======== DATA PROVIDED ========

Clusters of the STRING functional association network
Organism: Vibrio alginolyticus

Succinate dehydrogenase activity, and CoA-ligase: sdhC, sdhD, sdhA, sdhB, sucC, sucD, ANP64122.1, frdA_2, frdB, frdC, frdD, ANP67205.1
Succinate dehydrogenase activity, and CoA-ligase: sdhC, sdhD, sdhA, sdhB, sucC, sucD
Mixed, incl. Pyruvate dehydrogenase complex, and Pyridine nucleotide-disulphide oxidoreductase, class I: lpdA, aceF, aceE, ANP65954.1, pdhA, ANP67324.1, ANP67325.1
Pyruvate metabolism: mdh_1, pykF, aceB, aceA, gltA, maeA, fumA, pyk, gcdB, ANP65736.1, oadG, ppc, maeB, aspA, pckA, glcB, dld, lldD, ANP68040.1
Phosphoenolpyruvate carboxykinase activity, and Decarboxylation-driven active transmembrane transporter activity: pykF, gcdB, ANP65736.1, oadG, ppc, pckA
Malate metabolic process, and Fumarate hydratase activity: mdh_1, gltA, maeA, fumA, aspA
Propionate metabolic process: ANP64873.1, ANP64874.1, ANP64875.1, prpB, ANP64877.1
Mixed, incl. acetyl-CoA biosynthetic process, and Chloroalkane and chloroalkene degradation: pflA, pflB, ANP64691.1, acyP, prpE, ANP64928.1, ackA_1, pta, ANP65243.1, ANP65263.1, acsA, ANP66237.1, ANP66948.1, ackA, ANP67423.1, glxR, ANP67610.1, ANP67736.1, ANP67737.1
Small ribosomal subunit, and rRNA-binding: rpsJ, rpsS, rpsC, rpsQ, rpsH, rpsE, rpsM, rpsK, rpsD, infA, rpsG, ANP65973.1
Pyruvate formate lyase-like, and BssD/PflA/YjjW: pflA, pflB, ANP65243.1, ANP65263.1, ANP67736.1, ANP67737.1
acetyl-CoA biosynthetic process: acyP, ackA_1, pta, acsA, ackA
Mixed, incl. Small ribosomal subunit, and K Homology domain, type 2: rpsJ, rpsS, rpsC, rpsE, rpsM, rpsK, rpsD
Valine, leucine and isoleucine degradation, and acyl-CoA dehydrogenase activity: ANP64453.1, fadJ, fadI, fadE, fadA, fadB, BAU10_17810, ANP66919.1, ANP66920.1, ANP66921.1, ANP66922.1, ANP66941.1, ANP66943.1, ANP66944.1, mmgC, ANP66947.1, acdA_3, ANP66950.1, ANP66951.1, ANP66952.1, ANP67326.1, ANP67327.1, ANP67353.1, ANP67354.1, ANP67355.1, ANP67356.1, ANP67357.1, ANP67358.1, ANP67359.1, ANP67360.1, ANP67361.1, ANP67362.1, ANP67417.1
Valine, leucine and isoleucine degradation, and acyl-CoA dehydrogenase activity: ANP64453.1, fadJ, fadI, fadE, fadA, fadB, BAU10_17810, ANP66919.1, ANP66941.1, ANP66943.1, ANP66944.1, mmgC, ANP66947.1, acdA_3, ANP66950.1, ANP66951.1, ANP66952.1, ANP67353.1, ANP67354.1, ANP67355.1, ANP67356.1, ANP67357.1, ANP67358.1, ANP67359.1, ANP67360.1, ANP67361.1, ANP67362.1, ANP67417.1
Valine, leucine and isoleucine degradation: ANP64453.1, fadJ, fadI, fadE, fadA, fadB, BAU10_17810, ANP66919.1, ANP66941.1, ANP66943.1, ANP66944.1, mmgC, ANP66947.1, ANP67357.1, ANP67358.1, ANP67359.1, ANP67360.1, ANP67361.1, ANP67362.1, ANP67417.1
Lipid oxidation, and Acetoacetyl-CoA synthase: ANP64453.1, fadJ, fadI, fadE, fadA, fadB, BAU10_17810, ANP66919.1, ANP66947.1, ANP67357.1, ANP67358.1, ANP67417.1
Lipid oxidation: ANP64453.1, fadJ, fadI, fadE, fadB, BAU10_17810, ANP66947.1
Leucine catabolic process, and Isovaleryl-CoA dehydrogenase: ANP66941.1, ANP66943.1, ANP66944.1, mmgC, ANP67359.1, ANP67360.1, ANP67361.1, ANP67362.1
Enoyl-CoA hydratase/isomerase, and 3-hydroxyisobutyrate dehydrogenase: acdA_3, ANP66950.1, ANP66951.1, ANP66952.1, ANP67353.1, ANP67354.1, ANP67355.1, ANP67356.1
Electron transfer flavoprotein domain, and Electron transfer flavoprotein-ubiquinone oxidoreductase: ANP66920.1, ANP66921.1, ANP66922.1, ANP67326.1, ANP67327.1
Pentose phosphate pathway, and Glycolysis / Gluconeogenesis: tpiA, glpX, fbp, prs, crr, ANP64042.1, gndA, pgl, zwf, ptsG_2, gapA, ANP65284.1, deoB, deoA, deoC, eno, rpiA, fbaA, pgk, tktA_1, pgi, rpe, gpmI, pfkA, gap3, edd, idnK, ygbN, ANP66269.1, ANP66812.1, tktA_2, talB, rbsK, ANP68103.1
Pentose phosphate pathway, and Glyceraldehyde-3-phosphate dehydrogenase, type I: tpiA, glpX, fbp, prs, crr, ANP64042.1, ptsG_2, gapA, ANP65284.1, deoB, deoA, deoC, eno, rpiA, fbaA, pgk, tktA_1, pgi, rpe, gpmI, pfkA, gap3, ANP66812.1, tktA_2, talB, rbsK
Glycolysis / Gluconeogenesis: tpiA, glpX, fbp, crr, ANP64042.1, ptsG_2, gapA, ANP65284.1, eno, fbaA, pgk, pgi, gpmI, pfkA, gap3, ANP66812.1, tktA_2, talB
Glycolytic process, and Fructose 1,6-bisphosphate 1-phosphatase activity: tpiA, glpX, fbp, gapA, eno, fbaA, pgk, gpmI, pfkA, gap3, ANP66812.1
Glyceraldehyde-3-phosphate dehydrogenase, type I, and Inositol phosphate metabolism: tpiA, gapA, pgk, gap3, ANP66812.1
Pentose phosphate pathway, and Glucose transmembrane transport: crr, ANP64042.1, ptsG_2, ANP65284.1, pgi, tktA_2, talB
Pentose-phosphate shunt, non-oxidative branch, and Transketolase family: prs, rpiA, tktA_1, rpe, rbsK
Pentose-phosphate shunt, oxidative branch, and D-gluconate catabolic process: gndA, pgl, zwf, edd, idnK, ANP66269.1
Mixed, incl. Fatty acid biosynthesis, and KR domain: srlR_1, ANP64082.1, fabG-4, ANP64084.1, ANP64085.1, ANP64086.1, ANP64087.1, ANP64088.1, ANP64089.1, ANP64091.1, ANP64092.1, ANP64093.1, ANP64094.1, acpP, ANP64096.1, ANP64097.1, ANP64098.1, ANP64099.1, ANP64100.1, ANP64101.1, ANP66434.1, ANP64102.1, ANP64314.1, fabV, ANP64573.1, fabA, ANP64842.1, fabF_3, fabG, fabD, fabH1, ANP65272.1, ANP65273.1, accD_1, fabB, accA, fabZ, ANP66493.1, ANP65856.1, ANP66071.1, accC, srlR_2, ANP66758.1, ANP66942.1, fabG-2, fabV-2, fabH, fabG-3, accD, fabG_3, birA
Mixed, incl. Fatty acid biosynthesis, and Phosphopantetheine attachment site: ANP64082.1, fabG-4, ANP64084.1, ANP64085.1, ANP64086.1, ANP64087.1, ANP64088.1, ANP64089.1, ANP64091.1, ANP64092.1, ANP64093.1, ANP64094.1, acpP, ANP64096.1, ANP64097.1, ANP64098.1, ANP64099.1, ANP64100.1, ANP64101.1, ANP66434.1, ANP64102.1, ANP64314.1, fabV, fabA, fabF_3, fabG, fabD, fabH1, accD_1, fabB, accA, fabZ, ANP66493.1, ANP66071.1, accC, ANP66758.1, ANP66942.1, fabG-2, fabV-2, fabH, fabG-3, accD, birA
Fatty acid biosynthesis: ANP64314.1, fabV, fabA, fabF_3, fabG, fabD, fabH1, accD_1, fabB, accA, fabZ, ANP66493.1, ANP66071.1, accC, ANP66758.1, ANP66942.1, fabG-2, fabV-2, fabH, fabG-3, accD, birA
Fatty acid synthase activity: fabV, fabA, fabF_3, fabG, fabD, fabH1, fabB, fabZ, fabV-2, fabH, fabG-3
3-oxoacyl-[acyl-carrier-protein] synthase activity, and 3-oxoacyl-[acyl-carrier-protein] reductase (NADPH) activity: fabF_3, fabG, fabD, fabH1, fabB, fabH
acetyl-CoA carboxylase activity: accD_1, accA, ANP66071.1, accC, accD
Mixed, incl. Beta-ketoacyl synthase, N-terminal, and Phosphopantetheine attachment site: ANP64082.1, fabG-4, ANP64084.1, ANP64085.1, ANP64086.1, ANP64087.1, ANP64088.1, ANP64089.1, ANP64091.1, ANP64092.1, ANP64093.1, ANP64094.1, acpP, ANP64096.1, ANP64097.1, ANP64098.1, ANP64099.1, ANP64100.1, ANP64101.1
Mixed, incl. Beta-ketoacyl synthase, N-terminal, and Phosphopantetheine attachment site: ANP64082.1, fabG-4, ANP64084.1, ANP64085.1, ANP64087.1, ANP64088.1, ANP64089.1, ANP64091.1, ANP64092.1, ANP64093.1, ANP64094.1, acpP, ANP64096.1, ANP64098.1
Beta-ketoacyl synthase, N-terminal, and Phosphopantetheine attachment site: ANP64082.1, fabG-4, ANP64085.1, acpP, ANP64096.1, ANP64098.1
Mixed, incl. Intracellular septation protein A , and Membrane transport protein MMPL domain: ANP64087.1, ANP64088.1, ANP64089.1, ANP64091.1, ANP64094.1
Transcription regulator, HTH DeoR-type, conserved site, and KR domain: srlR_1, ANP64573.1, ANP64842.1, ANP65856.1, srlR_2, fabG_3
Formamide metabolic process, and Bacterial transcriptional regulator: ANP64090.1, hutH_2, hutU, hutG, hutI, ANP64493.1, ANP64841.1, ANP67151.1, ANP67152.1, pxpA, ANP67396.1, ANP67397.1
Multi-process regulation > G-protein-dependent signalling > heterotrimeric G-protein complex
Lactuca sativa, MapMan bin assignment (PLAZA 5.0)

Identifier: 27.9.2
Parent terms: is a Multi-process regulation > G-protein-dependent signalling
Child terms with annotated genes: Multi-process regulation > G-protein-dependent signalling > heterotrimeric G-protein complex > canonical component alpha (GPA) (1); Multi-process regulation > G-protein-dependent signalling > heterotrimeric G-protein complex > non-canonical component alpha (XLG) (4); Multi-process regulation > G-protein-dependent signalling > heterotrimeric G-protein complex > component beta (2); Multi-process regulation > G-protein-dependent signalling > heterotrimeric G-protein complex > component gamma (4)

Multi-process regulation > G-protein-dependent signalling > heterotrimeric G-protein complex > canonical component alpha (GPA) (1):
- Lsat_1_v5_gn_5_79340

Multi-process regulation > G-protein-dependent signalling > heterotrimeric G-protein complex > non-canonical component alpha (XLG) (4):
Lsat_1_v5_gn_2_87061, Lsat_1_v5_gn_6_17640, Lsat_1_v5_gn_8_240, Lsat_1_v5_gn_9_109161

Multi-process regulation > G-protein-dependent signalling > heterotrimeric G-protein complex > component beta (2):
- Lsat_1_v5_gn_5_118640
- Lsat_1_v5_gn_7_89161

Multi-process regulation > G-protein-dependent signalling > heterotrimeric G-protein complex > component gamma (4):
Lsat_1_v5_gn_3_123940, Lsat_1_v5_gn_3_26381, Lsat_1_v5_gn_4_94241, Lsat_1_v5_gn_5_68120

========

EXERCISE PROMPT >>
All lines above from the one with "Mixed, incl. Fatty acid biosynthesis, and Phosphopantetheine" to the one with "ANP64085.1, acpP, ANP64096.1, ANP64098.1", inclusive, should be copied exactly, and no other lines.

RESPONSE TO THIS EXERCISE >>
Mixed, incl. Fatty acid biosynthesis, and Phosphopantetheine attachment site: ANP64082.1, fabG-4, ANP64084.1, ANP64085.1, ANP64086.1, ANP64087.1, ANP64088.1, ANP64089.1, ANP64091.1, ANP64092.1, ANP64093.1, ANP64094.1, acpP, ANP64096.1, ANP64097.1, ANP64098.1, ANP64099.1, ANP64100.1, ANP64101.1, ANP66434.1, ANP64102.1, ANP64314.1, fabV, fabA, fabF_3, fabG, fabD, fabH1, accD_1, fabB, accA, fabZ, ANP66493.1, ANP66071.1, accC, ANP66758.1, ANP66942.1, fabG-2, fabV-2, fabH, fabG-3, accD, birA
Fatty acid biosynthesis: ANP64314.1, fabV, fabA, fabF_3, fabG, fabD, fabH1, accD_1, fabB, accA, fabZ, ANP66493.1, ANP66071.1, accC, ANP66758.1, ANP66942.1, fabG-2, fabV-2, fabH, fabG-3, accD, birA
Fatty acid synthase activity: fabV, fabA, fabF_3, fabG, fabD, fabH1, fabB, fabZ, fabV-2, fabH, fabG-3
3-oxoacyl-[acyl-carrier-protein] synthase activity, and 3-oxoacyl-[acyl-carrier-protein] reductase (NADPH) activity: fabF_3, fabG, fabD, fabH1, fabB, fabH
acetyl-CoA carboxylase activity: accD_1, accA, ANP66071.1, accC, accD
Mixed, incl. Beta-ketoacyl synthase, N-terminal, and Phosphopantetheine attachment site: ANP64082.1, fabG-4, ANP64084.1, ANP64085.1, ANP64086.1, ANP64087.1, ANP64088.1, ANP64089.1, ANP64091.1, ANP64092.1, ANP64093.1, ANP64094.1, acpP, ANP64096.1, ANP64097.1, ANP64098.1, ANP64099.1, ANP64100.1, ANP64101.1
Mixed, incl. Beta-ketoacyl synthase, N-terminal, and Phosphopantetheine attachment site: ANP64082.1, fabG-4, ANP64084.1, ANP64085.1, ANP64087.1, ANP64088.1, ANP64089.1, ANP64091.1, ANP64092.1, ANP64093.1, ANP64094.1, acpP, ANP64096.1, ANP64098.1
Beta-ketoacyl synthase, N-terminal, and Phosphopantetheine attachment site: ANP64082.1, fabG-4, ANP64085.1, acpP, ANP64096.1, ANP64098.1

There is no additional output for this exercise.